Сколько раз впоследствии Валентин будет  повторять: «Маша, скажи мне: «Имейте это в виду». Нет, не таким тоном. Скажи, как в Мезени!»

2

В соседнем купе ехали большие любители радио. С семи часов утра до полуночи там не выключали репродуктора. Кудинова несколько раз в день стучала в стенку, просила «сделать потише». Соседи выполняли просьбу, но через полчаса, забывшись, снова усиливали звук.

Под вечер Валентин задремал и ему приснился Ахтубин. Будто бы стоит рядом и говорит: «Довольно отсыпаться. В сутках не так много часов. Думаешь, открытие — это бабочка? »

Валентин устыдился и открыл глаза. Знакомый бархатистый чуть хрипловатый голос доносился из соседнего купе. Что такое? Ахтубин в поезде? Но ведь он же болен, лежит в кровати— так говорил Сергей.

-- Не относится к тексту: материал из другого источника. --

# Cardiolipin Biosynthesis CL(20:5(5Z,8Z,11Z,14Z,17Z)/18:4(6Z,9Z,12Z,15Z)/20:5(5Z,8Z,11Z,14Z,17Z)/22:5(7Z,10Z,13Z,16Z,19Z)) (SMP0708154)

Organism: Rattus norvegicus
Category: Metabolite Pathway / Metabolic

## Summary
Cardiolipin (CL) is an important component of the inner mitochondrial membrane where it constitutes about 20% of the total lipid composition. It is essential for the optimal function of numerous enzymes that are involved in mitochondrial energy metabolism (Wikipedia). Cardiolipin biosynthesis occurs mainly in the mitochondria, but there also exists an alternative synthesis route for CDP-diacylglycerol that takes place in the endoplasmic reticulum. This second route may supplement this pathway. All membrane-localized enzymes are coloured dark green in the image. First, dihydroxyacetone phosphate (or glycerone phosphate) from glycolysis is used by the cytosolic enzyme glycerol-3-phosphate dehydrogenase [NAD(+)] to synthesize sn-glycerol 3-phosphate. Second, the mitochondrial outer membrane enzyme glycerol-3-phosphate acyltransferase esterifies an acyl-group to the sn-1 position of sn-glycerol 3-phosphate to form 1-acyl-sn-glycerol 3-phosphate (lysophosphatidic acid or LPA). Third, the enzyme 1-acyl-sn-glycerol-3-phosphate acyltransferase converts LPA into phosphatidic acid (PA or 1,2-diacyl-sn-glycerol 3-phosphate) by esterifying an acyl-group to the sn-2 position of the glycerol backbone. PA is then transferred to the inner mitochondrial membrane to continue cardiolipin synthesis. Fourth, magnesium-dependent phosphatidate cytidylyltransferase catalyzes the conversion of PA into CDP-diacylglycerol. Fifth, CDP-diacylglycerol--glycerol-3-phosphate 3-phosphatidyltransferase synthesizes phosphatidylglycerophosphate (PGP). Sixth, phosphatidylglycerophosphatase and protein-tyrosine phosphatase dephosphorylates PGP to form phosphatidylglycerol (PG). Last, cardiolipin synthase catalyzes the synthesis of cardiolipin by transferring a phosphatidyl group from a second CDP-diacylglycerol to PG. It requires a divalent metal cation cofactor.

## References
PMID 15057822, PMID 22673903, PMID 15489334, PMID 15632090
One subsystem of Treponema_bryantii_NK4A124_[TrebryNK4A124_FD]-draft (thh32/MiMiC2), a genome-scale metabolic model of Treponema bryantii NK4A124: 10 reactions and 7 genes.

reaction | equation | compartment | EC | gene rule | PMID
5,10-methylenetetrahydrofolate:NADP+ oxidoreductase | NADP + 5-10-Methylenetetrahydrofolate <=> NADPH + 5-10-Methenyltetrahydrofolate | cytosol | 1.5.1.5 | scaffold00005_131162_132019 | -
5,10-Methenyltetrahydrofolate 5-hydrolase(decyclizing) | H2O + 5-10-Methenyltetrahydrofolate <=> H+ + 10-Formyltetrahydrofolate | cytosol | 3.5.4.9 | scaffold00005_131162_132019 | -
5-methyltetrahydrofolate:NADP+ oxidoreductase | H+ + NADPH + 5-10-Methylenetetrahydrofolate => NADP + 5-Methyltetrahydrofolate | cytosol | 1.5.1.20, 1.1.1.171 | scaffold00010_132674_131808 or scaffold00012_91614_92441 | -
5-Methyltetrahydrofolate:L-homocysteine S-methyltransferase | Homocysteine + 5-Methyltetrahydrofolate => L-Methionine + Tetrahydrofolate | cytosol | 2.1.1.13 | scaffold00004_400_2943 | -
Formate:tetrahydrofolate ligase (ADP-forming) | ATP + Formate + Tetrahydrofolate => ADP + Phosphate + 10-Formyltetrahydrofolate | cytosol | 6.3.4.3 | scaffold00004_28939_30534 | -
5,10-Methylenetetrahydrofolate:glycine hydroxymethyltransferase | H2O + Glycine + 5-10-Methylenetetrahydrofolate <=> L-Serine + Tetrahydrofolate | cytosol | 2.1.2.1 | scaffold00001_295480_296847 | -
5,10-methylenetetrahydromethanopterin:glycine hydroxymethyltransferase | L-Serine + H4MPT => H2O + Glycine + 5,10-Methylenetetrahydromethanopterin | cytosol | 2.1.2.1 | scaffold00001_295480_296847 | -
5-Formyltetrahydrofolate cyclo-ligase (ADP-forming) | ATP + 5-Formyltetrahydrofolate => ADP + Phosphate + 5-10-Methenyltetrahydrofolate | cytosol | 6.3.3.2 | - | -
5-methyltetrahydrofolate:NAD+ oxidoreductase | H+ + NADH + 5-10-Methylenetetrahydrofolate => NAD + 5-Methyltetrahydrofolate | cytosol | 1.5.1.20, 1.1.1.171 | scaffold00010_132674_131808 or scaffold00012_91614_92441 | -
5-methyltetrahydropteroyltri-L-glutamate:L-selenohomocysteine Se-methyltransferase | 5-Methyltetrahydropteroyltri-L-glutamate + Selenohomocysteine <=> Tetrahydropteroyltri-L-glutamate + Selenomethionine | cytosol | 2.1.1.14 | scaffold00004_400_2943 or scaffold00012_89554_91122 | -

Genes: scaffold00004_28939_30534, scaffold00001_295480_296847, scaffold00004_400_2943, scaffold00005_131162_132019, scaffold00010_132674_131808, scaffold00012_91614_92441, scaffold00012_89554_91122

Subsystem: folate transformations II
72. Maltose trehalose isomerase, EC 5.4.99.16
   Trehalose <-> Maltose  (cytosol)
   Genes: k141_1366_1 or k141_1825_9
   Rhea 15145, 15146; KEGG R01557, R06218; MetaNetX MNXR101757

73. Amylomaltase (maltotriose), EC 2.4.1.25
   Maltose + Maltotriose -> D-Glucose + Maltotetraose  (cytosol)
   Genes: k141_1271_122
   MetaNetX MNXR95800

74. Amylomaltase (maltotetraose), EC 2.4.1.25
   Maltose + Maltotetraose -> D-Glucose + Maltopentaose  (cytosol)
   Genes: k141_1271_122
   MetaNetX MNXR95801

75. Maltodextrin glucosidase (maltopentaose), EC 3.2.1.20, 3.2.1.74
   H2O + Maltopentaose -> D-Glucose + Maltotetraose  (cytosol)
   Genes: k141_1825_9 or k141_2386_146 or k141_373_71
   MetaNetX MNXR101621

76. Maltodextrin glucosidase (maltotetraose)
   H2O + Maltotetraose -> D-Glucose + Maltotriose  (cytosol)
   Genes: k141_1825_9 or k141_2386_146 or k141_373_71
   MetaNetX MNXR101620

77. Maltodextrin glucosidase (maltotriose), EC 3.2.1.20
   H2O + Maltotriose -> D-Glucose + Maltose  (cytosol)
   Genes: k141_1825_9 or k141_229_8 or k141_2386_146 or k141_373_71
   MetaNetX MNXR101619

78. Alpha,alpha-trehalase, EC 3.2.1.28
   H2O + Trehalose -> 2 D-Glucose  (cytosol)
   Genes: k141_360_33 or k141_713_172
   Rhea 20868, 20869; KEGG R00010, R06103; MetaNetX MNXR95163

79. UDPglucose--hexose-1-phosphate uridylyltransferase, EC 2.7.7.12
   Alpha-D-Galactose 1-phosphate + UDPglucose <-> D-Glucose 1-phosphate + UDPgalactose  (cytosol)
   Genes: k141_1592_158
   Rhea 13989, 13990; KEGG R00955; MetaNetX MNXR143436

80. UDPglucose 4-epimerase, EC 5.1.3.2
   UDPglucose <-> UDPgalactose  (cytosol)
   Genes: k141_1592_159 or k141_290_2 or k141_343_10 or k141_36_1 or k141_713_66
   Rhea 22168, 22169; KEGG R00291; MetaNetX MNXR143428

81. Alpha-amylase (periplasm)
   1,4-alpha-D-glucan -> Maltohexaose  (periplasm)
   Genes: k141_713_114
   MetaNetX MNXR95153

82. Arbutin 6-phosphate glucohydrolase, EC 3.2.1.86
   Arbutin 6-phosphate + H2O -> D-Glucose 6-phosphate + Hydroquinone  (cytosol)
   Genes: k141_1056_259 or k141_1056_59 or k141_624_235 or (k141_1056_259 and k141_624_235)
   MetaNetX MNXR95165

83. N-acetylmuramate 6-phosphate hydrolase, EC 4.2.1.126
   N-acetylmuramate 6-phosphate + H2O -> N-Acetyl-D-glucosamine 6-phosphate + D-Lactate  (cytosol)
   Genes: k141_2208_153
   Rhea 26410, 26411; KEGG R08555; MetaNetX MNXR95273

84. N-acetylglucosamine-6-phosphate deacetylase, EC 3.5.1.25
   N-Acetyl-D-glucosamine 6-phosphate + H2O -> Acetate + D-Glucosamine 6-phosphate  (cytosol)
   Genes: k141_1364_128 or k141_1592_84
   Rhea 22936, 22937; KEGG R02059; MetaNetX MNXR95528

85. Glucosamine-6-phosphate deaminase, EC 3.5.99.6
   D-Glucosamine 6-phosphate + H2O -> D-Fructose 6-phosphate + Ammonium  (cytosol)
   Genes: k141_1364_122 or k141_1468_3 or k141_1592_85
   KEGG R00765; MetaNetX MNXR99905

86. N-acetylmannosamine 6-phosphate epimerase, EC 5.1.3.9
   N-Acetyl-D-mannosamine 6-phosphate <-> N-Acetyl-D-glucosamine 6-phosphate  (cytosol)
   Genes: k141_1364_49
   Rhea 25257, 25258; KEGG R02087; MetaNetX MNXR95804

87. N-Acetylneuraminate lyase, EC 4.1.3.3
   N-Acetylneuraminate -> N-Acetyl-D-mannosamine + Pyruvate  (cytosol)
   Genes: k141_1364_47 or k141_2212_1
   Rhea 23296, 23297; KEGG R01811; MetaNetX MNXR95296

88. N-acetyl-D-mannosamine kinase, EC 2.7.1.60
   N-Acetyl-D-mannosamine + ATP -> N-Acetyl-D-mannosamine 6-phosphate + ADP + H+  (cytosol)
   Genes: k141_1364_50
   Rhea 25253, 25254; KEGG R02705; MetaNetX MNXR95805

89. Adenosine hydrolase, EC 3.2.2.1, 3.2.2.7, 3.2.2.8
   Adenosine + H2O -> Adenine + D-Ribose  (cytosol)
   Genes: k141_1592_69 or k141_1825_208 or k141_2146_89
   Rhea 18669, 18670; KEGG R01245; MetaNetX MNXR95459

90. Ribokinase, EC 2.7.1.15
   ATP + D-Ribose -> ADP + H+ + Alpha-D-Ribose 5-phosphate  (cytosol)
   Genes: k141_148_4 or k141_229_14 or k141_709_5 or k141_844_3
   MetaNetX MNXR103431

91. Phosphopentomutase, EC 5.4.2.2, 5.4.2.7
   Alpha-D-Ribose 1-phosphate <-> Alpha-D-Ribose 5-phosphate  (cytosol)
   Genes: k141_1271_159 or k141_1364_91 or k141_1825_156 or k141_2146_201
   MetaNetX MNXR103115

92. Ribose 5-phosphate phosphatase
   H2O + Alpha-D-Ribose 5-phosphate -> Phosphate + D-Ribose  (cytosol)
   Genes: k141_1056_36 or k141_148_58 or k141_1592_82 or k141_2208_43 or k141_373_67
   MetaNetX MNXR103410

93. Alcohol dehydrogenase (butanol), EC 1.1.1.-
   Butanol + NAD+ <-> Butanal + H+ + NADH  (cytosol)
   Genes: k141_360_74 or k141_713_95
   Rhea 33199, 33200; KEGG R03544; MetaNetX MNXR95728

94. Aldehyde dehydrogenase (butanal, NAD)
   Butanal + H2O + NAD+ -> Butyrate (n-C4:0) + 2 H+ + NADH  (cytosol)
   Genes: k141_136_2
   MetaNetX MNXR95755

95. Acetyl-CoA:butyrate-CoA transferase, EC 2.8.3.8
   Acetyl-CoA + Butyrate (n-C4:0) -> Acetate + Butanoyl-CoA  (cytosol)
   Genes: k141_2146_30 and k141_2146_31
   MetaNetX MNXR96217

96. Aldehyde dehydrogenase (phenylacetaldehyde, NAD), EC 1.2.1.39, 1.2.1.5
   H2O + NAD+ + Phenylacetaldehyde <-> 2 H+ + NADH + Phenylacetic acid  (cytosol)
   Genes: k141_1306_58 or k141_136_2 or k141_1825_126 or k141_2028_40 or k141_2208_188 or k141_360_138 or k141_713_96
   Rhea 21392, 21393; KEGG R02536; MetaNetX MNXR95743

97. Aldehyde dehydrogenase (propanal, NADP)
   H2O + NADP+ + Propanal -> 2 H+ + NADPH + Propionate (n-C3:0)  (cytosol)
   Genes: k141_1056_400 or k141_1825_31 or k141_713_96
   MetaNetX MNXR95754

98. Allose kinase, EC 2.7.1.55
   D-Allose + ATP -> ADP + D-Allose 6-phosphate + H+  (cytosol)
   Genes: k141_244_81
   KEGG R03576; MetaNetX MNXR95765

99. Allose 6-phosphate isomerase, EC 5.3.1.6
   D-Allose 6-phosphate <-> Allulose 6-phosphate  (cytosol)
   Genes: k141_244_87
   Rhea 28430, 28431; KEGG R09030; MetaNetX MNXR95766

100. Allantoate amidohydrolase, EC 3.5.3.9
   Allantoate + 2 H2O + 2 H+ -> CO2 + 2 Ammonium + (-)-Ureidoglycolate  (cytosol)
   Genes: k141_1213_1 or k141_2233_2 or k141_2386_30 or k141_2386_31
   Rhea 32279, 32280; MetaNetX MNXR95768

101. Altronate hydrolase, EC 4.2.1.7
   D-Altronate -> 2-Dehydro-3-deoxy-D-gluconate + H2O  (cytosol)
   Genes: k141_1056_478
   Rhea 15957, 15958; KEGG R01540; MetaNetX MNXR138045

Кудинова осторожно приоткрыла Дверь, сказала в щель:

— Вы не спите, Валентин Николаевич? Там по радио передают выступление вашего Ахтубина.

Валентин проснулся окончательно, даже на локте приподнялся, чтобы слышать лучше.

«Еще на XXI съезде нашей партии, — говорил Ахтубин, — была выдвинута программа сокращения рабочего дня. Программа эта, как вы знаете, выполнена и даже перевыполнена. Уже сейчас у нас два выходных дня в неделю. Успехи строителей, успехи энергетиков, в частности новые электростанции — приливная, вулканическая, атомные, — новая передача без проводов, создали в стране такое изобилие энергии, так подняли производительность труда, что вновь поставлен вопрос о дальнейшем сокращении рабочего дня. Вот в связи с этим я и хотел поделиться с вами, дорогие сограждане, некоторыми мыслями о досуге.

Именно о досуге, не об отдыхе. И при восьмичасовом рабочем дне вы отдыхали достаточно. Затем, сверх отдыха, мы получили и досуг. Что же такое досуг? Это не безделье, не ленивое полеживание на кушетке, не болтовня с гостями и даже не хозяйственные заботы. Забот хозяйственных и семейных у нас становится все меньше. Их берут на себя ясли, детские сады, школы-интернаты, столовые, прачечные и т. д. Мы понимаем досуг как заботу о здоровье и культуре.